No. C-205 | Colo. | Aug 8, 1972

MR. JUSTICE DAY

delivered the opinion of the Court.

In this Workman’s Compensation case, the Colorado Court of Appeals affirmed an order of the Industrial Commission which had set aside a decision by the Director of the Division of Labor to reopen a previous award to claimant Wayne and to reduce the compensation. Colorado Department of Agri*260culture v. Wayne, 30 Colo. App. 311, 493 P.2d 683. No appeal had been taken from the previous award, and the petition to the Director to reopen the case was on the ground of mistake.

Certiorari to the Court of Appeals was granted on the grounds,, among others, that the decision involved the interpretation of 1969 Perm. Supp., C.R.S. 1963, 81-14-19, relating to reopening of a Commission award; that involved is a question not heretofore determined by any previous decisions; and that the Court of Appeals did not decide the question of interpretation of the statute.

The claim for compensation initially arose when claimant Wayne, employed by the State Department of Agriculture, sustained an injury to his left eye by reason of an industrial accident. The eye was later enucleated. The Agricultural Department, through its insurer the State Compensation Insurance Fund, admitted liability for the injury. A hearing was held to determine the amount of the permanent partial disability resulting from the enucleation. There was evidence at the hearing that the claimant’s vision in the left eye was greatly and seriously impaired as the result of a childhood injury. Following the hearing, the referee entered an order awarding claimant Wayne permanent partial disability at the maximum rate as scheduled disability under C.R.S. 1963, 81-12-4(l)(gg). No appeal was taken from this order. Later when petition for a lump sum payment was granted by the Commission, the State Fund filed its request to the Director of the Division of Labor to reopen the case on the ground that there had been a mistake by the Commission in failing to apply the apportionment statute, C.R.S. 1963, 81-8-2.

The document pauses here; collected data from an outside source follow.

Gene list: CPC005 MCF7 6H-liothyronine (l- isomer) sodium-10.0
Species: Homo sapiens
Database: Enrichr library LINCS L1000 Chem Pert
Set type: genes differentially expressed after treatment with a drug or compound
Resource: https://clue.io/

Up-regulated or higher (16):
GPD2 NSUN6 ZSWIM1 ZSCAN5A ZWILCH GNAT1 ALPG GP9 USP14 APOOL KLHL26 DNMT1 AMDHD2 DOCK6 KLHL20 MTCL1

Down-regulated or lower (12):
DOCK9, CASP10, GNG5, APOC4, BRCA2, KAT7, ASGR2, PRY, OPLAH, ZP2, ZNF839, PLXNA1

The Director reopened the case, and upon review of the previous order found a pre-existing disability of 100 per cent loss of vision in the claimant’s left eye and held that the apportionment statute should be applied, thus reducing the previous compensation award. To the action of the Director, the claimant filed a petition for review before the Commission. The Commission then entered an order reversing the Director, finding that his order was not supported by the *261record and ordering reinstatement of the original award.

Prior to the 1969 amendment, Section 81-14-19 provided that the Industrial Commission could on its own motion on the ground of error, mistake, or change in condition reopen a compensation case. By the 1969 amendment, which restructured the Division of Labor and created the position of Director of the Division of Labor, the Director was substituted for the Commission as the one to make the initial determination whether a case should be reopened. Added to the section was a provision that any such order made by the Director shall be subject to review by the Commission.

Error in this court is predicated on the ground that the decision of the Court of Appeals overlooked the provisions of Section 81-14-19 as amended. It is. contended that the amended section grants to the Director, and not to the Commission, the discretion to grant or deny a reopening of a compensation claim, and that Commission action is limited to review of the Director’s order. Thus, it is argued by the Fund, that the order of the Director cannot be set aside by the Commission except on a finding of abuse of discretion or by reason of fraud. We are urged also to apply to the Commission’s review procedure the rule that if the record supports the Director’s decision the Commission, as a reviewing body, is bound thereby and cannot substitute its judgment for that of the Director. As previously stated, the Court of Appeals made no determination of this question, and merely held that the Commission had discretion to refuse to reopen the case and that such refusal did not amount to an abuse of discretion, citing Industrial Commission v. Cutshall, 164 Colo. 240, 433 P.2d 765.

We do not agree with the contention of the Fund presented to us on this appeal. Although the amendment to Section 81-14-19 does give to the Director, in the first instance, the discretion to grant or deny a petition to reopen the case, none of the powers previously vested in the Commission were taken away by the amendment. The section referred to grants to the Commission the right to review, and we must of necessity turn to Section 81-14-6 to *262determine the nature and extent of the Commission’s powers in granting review. In that section we find the Commission

“* * * shall review the entire record transmitted by the director in said case, and, in its discretion, may hold further hearings and receive further evidence, and shall make its findings of fact and enter its award thereon. The award of the commission shall be final unless a petition to review same shall be filed in court by a party in interest.”

By the section, the Commission is not limited merely to review of the Director’s order, but may on the record make findings of its own and enter an award thereon.

The determination by the Court of Appeals that this action of the Commission was within its discretion and that there was no showing of abuse thereof is affirmed.

The cause is remanded to the Court of Appeals for the remand to the Industrial Commission for payment of the lump sum as previously determined.

MR. JUSTICE ERICKSON not participating.